My suggestions for improving Debian's user-friendliness are for the most
part finding the rough spots one at a time and polishing them so they aren't
as likely to scratch a user who is expecting it to work as designed.

That and getting rid of things like the install-mime everytime a multimedia
program is upgraded..  =p  However, you might note that when I suggested we
do away with it, I suggested also what it could be replaced with.


>  Joseph> That's the majority of users.  If we don't like the Wintel
>  Joseph> duopoly, we have to provide a viable alternative.
> 
> 	I love the Wintel duopoly. It brings computation to the
>  masses. I may not like the OS, but I think wintel has indeed
>  transformed computing as we know it. Linux is not for everyone, and
>  that may well include people who have no time/motivation to learn.

Motivation is not the issue.  They have that or they'd tell me to take my
Linux and shove it.  However, the time they can't spare all at once.  I
didn't have a week to take out of my life and fiddle with it.  I needed it
to work from an end user standpoint in 24 hours.  That meant ppp, email,
ftp, http, a text editor I could use, and a clue how to share data with
OS/2.

Having used a Slowaris shell, that translated to:  base install, sendmail
since smail didn't work (MUCH thanks to netgod for getting that to work for
me at ALL), pine, ncftp, a kernel with HPFS support, lynx, and lots of trial
and error with bo's ppp setup.

The kernel and ppp were the only hangups, and the kernel was explained
quickly by reading the menuconfig help.  hamm's ppp setup is such that I
would have had it working first try after getting chat to behave itself. 
ppp was a rough spot that was polished with hamm.  And if I need a truly
idiotproof method of setting up ppp in hamm, there are tools to help with
that.

dwww has saved my feathers a few times as well---it reads just fine file
formats I have no idea how to read (yet.)


> 	I think we should really work on ease-of-use and
>  ease-of-management issues, and this is where a major improvement is
>  needed, but I do object to the goals set out here.
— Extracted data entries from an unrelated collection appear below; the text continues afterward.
Organism: Rattus norvegicus (translated from human by orthology)
Evidence: text mining, prediction, high-throughput screens or automatic expansion of pathway diagrams; not curated as such by hand

Text-mined or predicted regulation:
1. Transcription factors without a cited paper, each regulates transcription of [this gene product]: A0A8I5ZMQ8, Egr1, Mitf, Tfap2c [PAZAR, DoRothEA confidence D]; A6IQQ6, A6JIQ4 [ReMap, DoRothEA confidence D]; A6KCI3, Etv1 [HOCOMOCO, ReMap, DoRothEA confidence C]; Rad21 [ENCODE-proximal]; Spi1 [ENCODE-proximal, PAZAR, DoRothEA confidence D]

Target: Isg20l1
Identifier: A0A8I6ALQ1
Organism: Amborella trichopoda
Source: MapMan bin assignment (PLAZA 5.0)

Core module (6):
ATR0684G165 ATR0626G059 ATR0680G123 ATR0751G036 ATR0661G194 ATR0580G285

CAK kinase module (3):
ATR0053G060 ATR0767G248 ATR0706G221

MapMan bin: RNA biosynthesis > RNA polymerase II-dependent transcription > transcription initiation > TFIIh basal transcription factor complex
Identifier: 15.3.3.5
Parent terms: is a RNA biosynthesis > RNA polymerase II-dependent transcription > transcription initiation
Child terms with annotated genes: RNA biosynthesis > RNA polymerase II-dependent transcription > transcription initiation > TFIIh basal transcription factor complex > core module (6); RNA biosynthesis > RNA polymerase II-dependent transcription > transcription initiation > TFIIh basal transcription factor complex > CAK kinase module (3)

And the goals do
>  make a difference.

I think you misunderstood me.  I'm not trying to cater to the person who
likes to claim they can't find the power switch so sombody else will do the
work for them.  I'm talking about people who want something better than they
have but can't afford to give up about 2 weeks to figure out everything from
sendmail to the innards of NET-3 howto..  They need it to work well enough
so they can use it without having to wade through mountains of obsolete
documentation (if it's in print, it's obsolete) to learn the system well
enough to have it tell them what they really want to know.